Gross also makes these observations:
It would be easy to go on and on, with similar examples from across Europe. Mixed in with the general Jew-hatred — and
compulsive attempts to draw parallels with the Holocaust —
is a specifically Christian-based anti-Semitism. Though the overwhelming
majority of Palestinians are Muslim, many of the cartoons. headlines, and
news reports use Christian imagery. Phrases such as "the Palestinians' Via
Dolorosa" and "the cross the Palestinians have to bear" are common in countries
like France and Italy.
[. . . .] the BBC's chief Jerusalem correspondent, Hillary Anderson,
began a recent report on the deaths of Palestinian children thus: "Deep underground
in Bethlehem are the remnants of an atrocity so vile, so far back in history,
King Herod's slaughter of the innocents . . . ." (The camera meanwhile showed
a pile of skulls.) Then she moved on to the deaths of Palestinian children,
evoking Herod's massacre of the innocents, to remind the viewer that Jews,
who tried to kill the infant Christ, are busy killing innocent children once
again.
After a survey of even worse samples from the Continent, Gross interprets
the implications and consequences:
Does the bias, in the end, matter? In my view, it does, and not just because the truth is always important. For one
thing, it is clear that inaccurate reporting is influencing international
diplomatic efforts. A distorted picture of events is helping to produce correspondingly
distorted policies, particularly in Europe.

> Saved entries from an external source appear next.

* GDP-mannose <=> GDP-L-galactose (R00889, EC 5.1.3.18). Catalysed by GDP-D-mannose 3', 5'-epimerase: gme (METDI5125).
* Oxaloacetate <=> L-Aspartate. L-Aspartate + 2-Oxoglutarate <=> Oxaloacetate + L-Glutamate (R00355, EC 2.6.1.1). Catalysed by aspartate aminotransferase: aatA.
* CO2 <=> Formylmethanofuran. Formylmethanofuran + 2 Oxidized ferredoxin + H2O <=> Methanofuran + 2 Reduced ferredoxin + CO2 + 2 H+ (R03015, EC 1.2.7.12). Catalysed by formylmethanofuran dehydrogenase subunit A: fhcA (METDI2509); formylmethanofuran dehydrogenase subunit B: fhcB (METDI2510); formylmethanofuran dehydrogenase subunit C: fhcC (METDI2507).
* Formylmethanofuran <=> 5-Formyl-5,6,7,8-tetrahydromethanopterin. Formylmethanofuran + 5,6,7,8-Tetrahydromethanopterin <=> Methanofuran + 5-Formyl-5,6,7,8-tetrahydromethanopterin (R03390, EC 2.3.1.101). Catalysed by formylmethanofuran--tetrahydromethanopterin N-formyltransferase: fhcD (METDI2508).
* 5-Formyl-5,6,7,8-tetrahydromethanopterin <=> 5,10-Methenyltetrahydromethanopterin. 5,10-Methenyltetrahydromethanopterin + H2O <=> 5-Formyl-5,6,7,8-tetrahydromethanopterin + H+ (R03464, EC 3.5.4.27). Catalysed by methenyltetrahydromethanopterin cyclohydrolase: mch (METDI2515).
* Glycine <=> 5-Aminolevulinate. Succinyl-CoA + Glycine <=> 5-Aminolevulinate + CoA + CO2 (R00830, EC 2.3.1.37). Catalysed by 5-aminolevulinate synthase: hemA (METDI2755), hemA (METDI5861).
* Sirohydrochlorin <=> Siroheme. Siroheme + 2 H+ <=> Fe2+ + Sirohydrochlorin (R02864, EC 4.99.1.4). Catalysed by uroporphyrin-III C-methyltransferase / precorrin-2 dehydrogenase / sirohydrochlorin ferrochelatase: cysG.
* N-Acetyl-L-citrulline <=> L-Citrulline. N-Acetyl-L-citrulline + H2O <=> Acetate + L-Citrulline (R09107, EC 3.5.1.16). Catalysed by acetylornithine deacetylase: argE.
* Anthraniloyl-CoA <=> 2-Methylquinolin-4-ol. Anthraniloyl-CoA + 2 Malonyl-CoA <=> 2-Methylquinolin-4-ol + 3 CO2 + 3 CoA (R12049, EC 2.3.1.-). Catalysed by acyl carrier protein: acpP (METDI0530), METDI3571.
* Indoleglycerol phosphate <=> Indole. Indoleglycerol phosphate <=> Indole + D-Glyceraldehyde 3-phosphate (R02340, EC 4.2.1.20). Catalysed by tryptophan synthase alpha chain: trpA; tryptophan synthase beta chain: trpB.
* Acetate <=> Acetyl-CoA. ATP + Acetate + CoA <=> AMP + Diphosphate + Acetyl-CoA (R00235, EC 6.2.1.1). Catalysed by acetyl-CoA synthetase: acs (METDI3295), METDI5469.
* L-Gulonate <=> L-Gulono-1,4-lactone. L-Gulono-1,4-lactone + H2O <=> L-Gulonate (R02933, EC 3.1.1.17). Catalysed by gluconolactonase: gnl (METDI0591).
* 5,10-Methylenetetrahydrofolate <=> 5-Methyltetrahydrofolate. 5-Methyltetrahydrofolate + NAD+ <=> 5,10-Methylenetetrahydrofolate + NADH + H+ (R07168, EC 1.5.1.54). Catalysed by methylenetetrahydrofolate reductase (NADH): metF (METDI2266).
* Thiamin monophosphate <=> Thiamine. Thiamin monophosphate + H2O <=> Thiamine + Orthophosphate (R02135, EC 3.1.3.100). Catalysed by ribosome biogenesis GTPase / thiamine phosphate phosphatase: METDI1475.
* 2-trans,6-trans-Farnesal <=> Farnesoic acid. 2-trans,6-trans-Farnesal + NAD+ + H2O <=> Farnesoic acid + NADH + H+ (R08146, EC 1.2.1.3). Catalysed by aldehyde dehydrogenase (NAD+): aldA.
* 3-Ureidopropionate <=> beta-Alanine. 3-Ureidopropionate + H2O <=> beta-Alanine + CO2 + Ammonia (R00905, EC 3.5.1.6). Catalysed by beta-ureidopropionase / N-carbamoyl-L-amino-acid hydrolase: METDI1881, METDI4716.
* (R)-3-Ureidoisobutyrate <=> (R)-3-Amino-2-methylpropanoate. (R)-3-Ureidoisobutyrate + H2O <=> (R)-3-Amino-2-methylpropanoate + CO2 + Ammonia (R04666, EC 3.5.1.6). Catalysed by beta-ureidopropionase / N-carbamoyl-L-amino-acid hydrolase: METDI1881, METDI4716.
* 5-Hydroxyisourate <=> 5-Hydroxy-2-oxo-4-ureido-2,5-dihydro-1H-imidazole-5-carboxylate. 5-Hydroxyisourate + H2O <=> 5-Hydroxy-2-oxo-4-ureido-2,5-dihydro-1H-imidazole-5-carboxylate (R06601, EC 3.5.2.17). Catalysed by 5-hydroxyisourate hydrolase: METDI2419, METDI3795.
* (S)-Allantoin <=> Allantoate. (S)-Allantoin + H2O <=> Allantoate (R02425, EC 3.5.2.5). Catalysed by allantoinase: conserved hypothetical protein (METDI2418).
* L-Threonine <=> 2-Oxobutanoate. L-Threonine <=> 2-Oxobutanoate + Ammonia (R00996, EC 4.3.1.19). Catalysed by threonine dehydratase: ilvA.
* 7,8-Dihydroneopterin 3'-triphosphate <=> 6-Pyruvoyltetrahydropterin. 7,8-Dihydroneopterin 3'-triphosphate <=> 6-Pyruvoyltetrahydropterin + Triphosphate (R04286, EC 4.2.3.12). Catalysed by 6-pyruvoyltetrahydropterin/6-carboxytetrahydropterin synthase: ptpS.
* Ammonia <=> L-Glutamine. ATP + L-Glutamate + Ammonia <=> ADP + Orthophosphate + L-Glutamine (R00253, EC 6.3.1.2). Catalysed by glutamine synthetase: glnA (METDI2616), glnII (METDI3157), glnA (METDI3158), METDI4690.
* (2R)-3-Sulfolactate <=> 3-Sulfopyruvate. (2R)-3-Sulfolactate + NAD+ <=> 3-Sulfopyruvate + NADH + H+ (R07136, EC 1.1.1.37). Catalysed by malate dehydrogenase: mdh.
* L-Tyrosine <=> 3-(4-Hydroxyphenyl)pyruvate. L-Tyrosine + 2-Oxoglutarate <=> 3-(4-Hydroxyphenyl)pyruvate + L-Glutamate (R00734, EC 2.6.1.1, 2.6.1.9). Catalysed by aspartate aminotransferase: aatA; histidinol-phosphate aminotransferase: hisC.
* 4-Maleylacetoacetate <=> 4-Fumarylacetoacetate (R03181, EC 5.2.1.2). Catalysed by maleylacetoacetate isomerase: maiA (METDI3396).
* 3-Oxopropanoate <=> Acetyl-CoA. 3-Oxopropanoate + CoA + NAD+ <=> Acetyl-CoA + CO2 + NADH + H+ (R00705, EC 1.2.1.18, 1.2.1.27). Catalysed by malonate-semialdehyde dehydrogenase (acetylating) / methylmalonate-semialdehyde dehydrogenase: METDI1870.
* 3-Oxopropanoate <=> Acetyl-CoA. 3-Oxopropanoate + CoA + NADP+ <=> Acetyl-CoA + CO2 + NADPH + H+ (R00706, EC 1.2.1.18). Catalysed by malonate-semialdehyde dehydrogenase (acetylating) / methylmalonate-semialdehyde dehydrogenase: METDI1870.
* O-Phospho-L-homoserine <=> L-Threonine. O-Phospho-L-homoserine + H2O <=> L-Threonine + Orthophosphate (R01466, EC 4.2.3.1). Catalysed by threonine synthase: thrC (METDI4045).
* Acetoacetate <=> (R)-3-Hydroxybutanoate. (R)-3-Hydroxybutanoate + NAD+ <=> Acetoacetate + NADH + H+ (R01361, EC 1.1.1.30). Catalysed by 3-hydroxybutyrate dehydrogenase: hbd (METDI5783).
* 3-Aminopropanal <=> beta-Alanine. 3-Aminopropanal + NAD+ + H2O <=> beta-Alanine + NADH + H+ (R00904, EC 1.2.1.3). Catalysed by aldehyde dehydrogenase (NAD+): aldA.
* 8-Amino-7-(carboxyamino)nonanoate <=> Dethiobiotin. 8-Amino-7-(carboxyamino)nonanoate + ATP <=> Dethiobiotin + ADP + Orthophosphate (R12934, EC 6.3.3.3). Catalysed by dethiobiotin synthetase: bioD.
* L-Histidine <=> Hercynine. L-Histidine + 3 S-Adenosyl-L-methionine + H+ <=> Hercynine + 3 S-Adenosyl-L-homocysteine (R01169, EC 2.1.1.44). Catalysed by L-histidine Nalpha-methyltransferase: METDI3190, METDI4007.
* GlcNAc-pyrophosphoryldecaprenol + dTDP-L-rhamnose <=> Rhamnosyl-N-acetyl-glucosaminyl-decaprenyl diphosphate. dTDP-L-rhamnose + GlcNAc-pyrophosphoryldecaprenol <=> dTDP + Rhamnosyl-N-acetyl-glucosaminyl-decaprenyl diphosphate (R12077, EC 2.4.1.289). Catalysed by N-acetylglucosaminyl-diphospho-decaprenol L-rhamnosyltransferase: METDI0082.
* gamma-Carotene <=> 1'-Hydroxy-gamma-carotene. gamma-Carotene + H2O <=> 1'-Hydroxy-gamma-carotene (R07516, EC 4.2.1.131). Catalysed by carotenoid 1,2-hydratase: crtC.
* 1'-Hydroxy-1',2'-dihydro-beta,psi-caroten-4'-one <=> Thiothece-474. 1'-Hydroxy-1',2'-dihydro-beta,psi-caroten-4'-one + S-Adenosyl-L-methionine <=> Thiothece-474 + S-Adenosyl-L-homocysteine (R12753, EC 2.1.1.210). Catalysed by demethylspheroidene O-methyltransferase: crtF.
* 1D-myo-Inositol 3-phosphate <=> myo-Inositol. 1D-myo-Inositol 3-phosphate + H2O <=> myo-Inositol + Orthophosphate (R01187, EC 3.1.3.25). Catalysed by myo-inositol-1(or 4)-monophosphatase: suhB (METDI0579), METDI1035.
* Glycerone <=> Glycerone phosphate. ATP + Glycerone <=> ADP + Glycerone phosphate (R01011, EC 2.7.1.29). Catalysed by glycerone kinase: dhaK (METDI1510).
* L-Arginine <=> Guanidinoacetate. L-Arginine + Glycine <=> L-Ornithine + Guanidinoacetate (R00565, EC 2.1.4.1). Catalysed by glycine amidinotransferase: gatm (METDI4255).
* 1-Acyl-sn-glycerol 3-phosphate <=> Phosphatidate. Phosphatidate + CoA <=> 1-Acyl-sn-glycerol 3-phosphate + Acyl-CoA (R02241, EC 2.3.1.51). Catalysed by 1-acyl-sn-glycerol-3-phosphate acyltransferase: METDI2433.
* 2,5-Dioxopentanoate <=> 2-Oxoglutarate. 2,5-Dioxopentanoate + NADP+ + H2O <=> 2-Oxoglutarate + NADPH + H+ (R00264, EC 1.2.1.3). Catalysed by aldehyde dehydrogenase (NAD+): aldA.
* (S)-1-Pyrroline-5-carboxylate <=> L-Proline. L-Proline + NAD+ <=> (S)-1-Pyrroline-5-carboxylate + NADH + H+ (R01248, EC 1.5.1.2). Catalysed by pyrroline-5-carboxylate reductase: proC.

In addition, as Jewish organizations in Europe and beyond can confirm,
there is a clear link between inflammatory reporting about Israel and physical
attacks on Jews and Jewish institutions in the countries where those reports
are published or broadcast. Correspondents may not realize it, but their unfair
reporting plays into preexisting anti-Semitism. . .
. . The systematic building up of a false picture of Israel as aggressor, and deliberate killer of babies and children,
is helping to slowly chip away at Israel's legitimacy. How can ordinary people
elsewhere not end up hating such a country? . . . .
* * * * * * *
At a dinner party at the London home of newspaper publisher Lord
Black, a diplomat-guest described Israel as "a ****** little country" and demanded
"Why should we be in danger of World War
III because of those people?" [Comment: Not a very
astute diplomat, if he thinks that one tiny country that stands all alone
on this earth can start World War III.] Lady Black, who is the columnist Barbara
Amiel, in a piece on chic anti-Semitism quoted the remarks, without naming
either the diplomat or his country. The
Guardian newspaper quickly identified his as Daniel
Bernard, Ambassador of France. Lady Black was much excoriated for quoting
a remark he meant only for his friends.
Deborah Orr, columnist for The
Independent, sister paper of The Guardian, wrote on
December 21: "I'm fed up being called an
anti-Semite." She so liked Monsieur Bernard's
phrasing that she repeated it several times, expressing unreserved agreement.
Then she explained: "Anti-Semitism is disliking
all Jews, anywhere, and anti-Zionism is just disliking the existence of Israel
and opposing those who support it. This may be an academic rather than a practical
distinction, and one which has no connection with holding the honest view
that in my experience Israel is * * * * * * and little."
[Comment: Miss Orr and her colleagues are, of course, entitled to
their personal tastes. The matter at issue is not what they like or dislike,
but whether their reporting and analyses are honest or dishonest, true or
false, straightforward or distorted.]
* * * * * * *
In December, Newsweek presented "A Tale of Two Enemies," a side-by-side comparison of
Arafat and Sharon. Annotations by A Time To Speak
are in brackets.
YASIR ARAFAT:
1929: Born in Egypt. At 16 he starts smuggling arms to Palestine
for use against the British and the Jews.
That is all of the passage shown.